DATA:
Transport [erm, mm] in Saccharomyces cerevisiae S288C
Subsystem of The Consensus Genome-Scale Metabolic Model of Yeast (hongzhonglu/digital_cell_course), a genome-scale metabolic model of Saccharomyces cerevisiae S288C. It holds 30 reactions.

- phosphatidate (1-16:0, 2-16:1) [endoplasmic reticulum membrane] <=> phosphatidate (1-16:0, 2-16:1) [mitochondrial membrane]. phosphatidate (1-16:0, 2-16:1) transport, ER membrane-mitochondrial membrane, no gene assigned.
- phosphatidate (1-16:1, 2-16:1) [endoplasmic reticulum membrane] <=> phosphatidate (1-16:1, 2-16:1) [mitochondrial membrane]. phosphatidate (1-16:1, 2-16:1) transport, ER membrane-mitochondrial membrane, no gene assigned.
- phosphatidate (1-18:0, 2-16:1) [endoplasmic reticulum membrane] <=> phosphatidate (1-18:0, 2-16:1) [mitochondrial membrane]. phosphatidate (1-18:0, 2-16:1) transport, ER membrane-mitochondrial membrane, no gene assigned.
- phosphatidate (1-18:1, 2-16:1) [endoplasmic reticulum membrane] <=> phosphatidate (1-18:1, 2-16:1) [mitochondrial membrane]. phosphatidate (1-18:1, 2-16:1) transport, ER membrane-mitochondrial membrane, no gene assigned.
- phosphatidate (1-16:0, 2-18:1) [endoplasmic reticulum membrane] <=> phosphatidate (1-16:0, 2-18:1) [mitochondrial membrane]. phosphatidate (1-16:0, 2-18:1) transport, ER membrane-mitochondrial membrane, no gene assigned.
- phosphatidate (1-16:1, 2-18:1) [endoplasmic reticulum membrane] <=> phosphatidate (1-16:1, 2-18:1) [mitochondrial membrane]. phosphatidate (1-16:1, 2-18:1) transport, ER membrane-mitochondrial membrane, no gene assigned.
- phosphatidyl-L-serine (1-16:0, 2-16:1) [endoplasmic reticulum membrane] <=> phosphatidyl-L-serine (1-16:0, 2-16:1) [mitochondrial membrane]. phosphatidyl-L-serine (1-16:0, 2-16:1) transport, ER membrane-mitochondrial membrane, no gene assigned.
- phosphatidyl-L-serine (1-16:1, 2-16:1) [endoplasmic reticulum membrane] <=> phosphatidyl-L-serine (1-16:1, 2-16:1) [mitochondrial membrane]. phosphatidyl-L-serine (1-16:1, 2-16:1) transport, ER membrane-mitochondrial membrane, no gene assigned.
- phosphatidyl-L-serine (1-18:0, 2-16:1) [endoplasmic reticulum membrane] <=> phosphatidyl-L-serine (1-18:0, 2-16:1) [mitochondrial membrane]. phosphatidyl-L-serine (1-18:0, 2-16:1) transport, ER membrane-mitochondrial membrane, no gene assigned.
- phosphatidyl-L-serine (1-18:1, 2-16:1) [endoplasmic reticulum membrane] <=> phosphatidyl-L-serine (1-18:1, 2-16:1) [mitochondrial membrane]. phosphatidyl-L-serine (1-18:1, 2-16:1) transport, ER membrane-mitochondrial membrane, no gene assigned.
- phosphatidyl-L-serine (1-16:0, 2-18:1) [endoplasmic reticulum membrane] <=> phosphatidyl-L-serine (1-16:0, 2-18:1) [mitochondrial membrane]. phosphatidyl-L-serine (1-16:0, 2-18:1) transport, ER membrane-mitochondrial membrane, no gene assigned.
- phosphatidyl-L-serine (1-16:1, 2-18:1) [endoplasmic reticulum membrane] <=> phosphatidyl-L-serine (1-16:1, 2-18:1) [mitochondrial membrane]. phosphatidyl-L-serine (1-16:1, 2-18:1) transport, ER membrane-mitochondrial membrane, no gene assigned.
- phosphatidyl-L-serine (1-18:0, 2-18:1) [endoplasmic reticulum membrane] <=> phosphatidyl-L-serine (1-18:0, 2-18:1) [mitochondrial membrane]. phosphatidyl-L-serine (1-18:0, 2-18:1) transport, ER membrane-mitochondrial membrane, no gene assigned.
- phosphatidyl-L-serine (1-18:1, 2-18:1) [endoplasmic reticulum membrane] <=> phosphatidyl-L-serine (1-18:1, 2-18:1) [mitochondrial membrane]. phosphatidyl-L-serine (1-18:1, 2-18:1) transport, ER membrane-mitochondrial membrane, no gene assigned.
- phosphatidylethanolamine (1-16:0, 2-16:1) [mitochondrial membrane] <=> phosphatidylethanolamine (1-16:0, 2-16:1) [endoplasmic reticulum membrane]. phosphatidylethanolamine (1-16:0, 2-16:1) transport, mitochondrial membrane-ER membrane, no gene assigned.
- phosphatidylethanolamine (1-16:1, 2-16:1) [mitochondrial membrane] <=> phosphatidylethanolamine (1-16:1, 2-16:1) [endoplasmic reticulum membrane]. phosphatidylethanolamine (1-16:1, 2-16:1) transport, mitochondrial membrane-ER membrane, no gene assigned.
- phosphatidylethanolamine (1-18:0, 2-16:1) [mitochondrial membrane] <=> phosphatidylethanolamine (1-18:0, 2-16:1) [endoplasmic reticulum membrane]. phosphatidylethanolamine (1-18:0, 2-16:1) transport, mitochondrial membrane-ER membrane, no gene assigned.
- phosphatidylethanolamine (1-18:1, 2-16:1) [mitochondrial membrane] <=> phosphatidylethanolamine (1-18:1, 2-16:1) [endoplasmic reticulum membrane]. phosphatidylethanolamine (1-18:1, 2-16:1) transport, mitochondrial membrane-ER membrane, no gene assigned.
- phosphatidylethanolamine (1-16:0, 2-18:1) [mitochondrial membrane] <=> phosphatidylethanolamine (1-16:0, 2-18:1) [endoplasmic reticulum membrane]. phosphatidylethanolamine (1-16:0, 2-18:1) transport, mitochondrial membrane-ER membrane, no gene assigned.
- phosphatidylethanolamine (1-16:1, 2-18:1) [mitochondrial membrane] <=> phosphatidylethanolamine (1-16:1, 2-18:1) [endoplasmic reticulum membrane]. phosphatidylethanolamine (1-16:1, 2-18:1) transport, mitochondrial membrane-ER membrane, no gene assigned.
- phosphatidylethanolamine (1-18:0, 2-18:1) [mitochondrial membrane] <=> phosphatidylethanolamine (1-18:0, 2-18:1) [endoplasmic reticulum membrane]. phosphatidylethanolamine (1-18:0, 2-18:1) transport, mitochondrial membrane-ER membrane, no gene assigned.
- phosphatidylethanolamine (1-18:1, 2-18:1) [mitochondrial membrane] <=> phosphatidylethanolamine (1-18:1, 2-18:1) [endoplasmic reticulum membrane]. phosphatidylethanolamine (1-18:1, 2-18:1) transport, mitochondrial membrane-ER membrane, no gene assigned.
- phosphatidylcholine (1-16:0, 2-16:1) [endoplasmic reticulum membrane] <=> phosphatidylcholine (1-16:0, 2-16:1) [mitochondrial membrane]. phosphatidylcholine (1-16:0, 2-16:1) transport, ER membrane-mitochondrial membrane, no gene assigned.
- phosphatidylcholine (1-16:1, 2-16:1) [endoplasmic reticulum membrane] <=> phosphatidylcholine (1-16:1, 2-16:1) [mitochondrial membrane]. phosphatidylcholine (1-16:1, 2-16:1) transport, ER membrane-mitochondrial membrane, no gene assigned.
- phosphatidylcholine (1-18:0, 2-16:1) [endoplasmic reticulum membrane] <=> phosphatidylcholine (1-18:0, 2-16:1) [mitochondrial membrane]. phosphatidylcholine (1-18:0, 2-16:1) transport, ER membrane-mitochondrial membrane, no gene assigned.
- phosphatidylcholine (1-18:1, 2-16:1) [endoplasmic reticulum membrane] <=> phosphatidylcholine (1-18:1, 2-16:1) [mitochondrial membrane]. phosphatidylcholine (1-18:1, 2-16:1) transport, ER membrane-mitochondrial membrane, no gene assigned.
- phosphatidylcholine (1-16:0, 2-18:1) [endoplasmic reticulum membrane] <=> phosphatidylcholine (1-16:0, 2-18:1) [mitochondrial membrane]. phosphatidylcholine (1-16:0, 2-18:1) transport, ER membrane-mitochondrial membrane, no gene assigned.
- phosphatidylcholine (1-16:1, 2-18:1) [endoplasmic reticulum membrane] <=> phosphatidylcholine (1-16:1, 2-18:1) [mitochondrial membrane]. phosphatidylcholine (1-16:1, 2-18:1) transport, ER membrane-mitochondrial membrane, no gene assigned.
- phosphatidylcholine (1-18:0, 2-18:1) [endoplasmic reticulum membrane] <=> phosphatidylcholine (1-18:0, 2-18:1) [mitochondrial membrane]. phosphatidylcholine (1-18:0, 2-18:1) transport, ER membrane-mitochondrial membrane, no gene assigned.
- phosphatidylcholine (1-18:1, 2-18:1) [endoplasmic reticulum membrane] <=> phosphatidylcholine (1-18:1, 2-18:1) [mitochondrial membrane]. phosphatidylcholine (1-18:1, 2-18:1) transport, ER membrane-mitochondrial membrane, no gene assigned.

WORK INSTRUCTIONS: Please return every line from the first one in the records above down to the line containing "- phosphatidyl-L-serine (1-16:1, 2-16:1)", including both, exactly as written and nothing more.

RESPONSE TO THIS EXERCISE:
Transport [erm, mm] in Saccharomyces cerevisiae S288C
Subsystem of The Consensus Genome-Scale Metabolic Model of Yeast (hongzhonglu/digital_cell_course), a genome-scale metabolic model of Saccharomyces cerevisiae S288C. It holds 30 reactions.

- phosphatidate (1-16:0, 2-16:1) [endoplasmic reticulum membrane] <=> phosphatidate (1-16:0, 2-16:1) [mitochondrial membrane]. phosphatidate (1-16:0, 2-16:1) transport, ER membrane-mitochondrial membrane, no gene assigned.
- phosphatidate (1-16:1, 2-16:1) [endoplasmic reticulum membrane] <=> phosphatidate (1-16:1, 2-16:1) [mitochondrial membrane]. phosphatidate (1-16:1, 2-16:1) transport, ER membrane-mitochondrial membrane, no gene assigned.
- phosphatidate (1-18:0, 2-16:1) [endoplasmic reticulum membrane] <=> phosphatidate (1-18:0, 2-16:1) [mitochondrial membrane]. phosphatidate (1-18:0, 2-16:1) transport, ER membrane-mitochondrial membrane, no gene assigned.
- phosphatidate (1-18:1, 2-16:1) [endoplasmic reticulum membrane] <=> phosphatidate (1-18:1, 2-16:1) [mitochondrial membrane]. phosphatidate (1-18:1, 2-16:1) transport, ER membrane-mitochondrial membrane, no gene assigned.
- phosphatidate (1-16:0, 2-18:1) [endoplasmic reticulum membrane] <=> phosphatidate (1-16:0, 2-18:1) [mitochondrial membrane]. phosphatidate (1-16:0, 2-18:1) transport, ER membrane-mitochondrial membrane, no gene assigned.
- phosphatidate (1-16:1, 2-18:1) [endoplasmic reticulum membrane] <=> phosphatidate (1-16:1, 2-18:1) [mitochondrial membrane]. phosphatidate (1-16:1, 2-18:1) transport, ER membrane-mitochondrial membrane, no gene assigned.
- phosphatidyl-L-serine (1-16:0, 2-16:1) [endoplasmic reticulum membrane] <=> phosphatidyl-L-serine (1-16:0, 2-16:1) [mitochondrial membrane]. phosphatidyl-L-serine (1-16:0, 2-16:1) transport, ER membrane-mitochondrial membrane, no gene assigned.
- phosphatidyl-L-serine (1-16:1, 2-16:1) [endoplasmic reticulum membrane] <=> phosphatidyl-L-serine (1-16:1, 2-16:1) [mitochondrial membrane]. phosphatidyl-L-serine (1-16:1, 2-16:1) transport, ER membrane-mitochondrial membrane, no gene assigned.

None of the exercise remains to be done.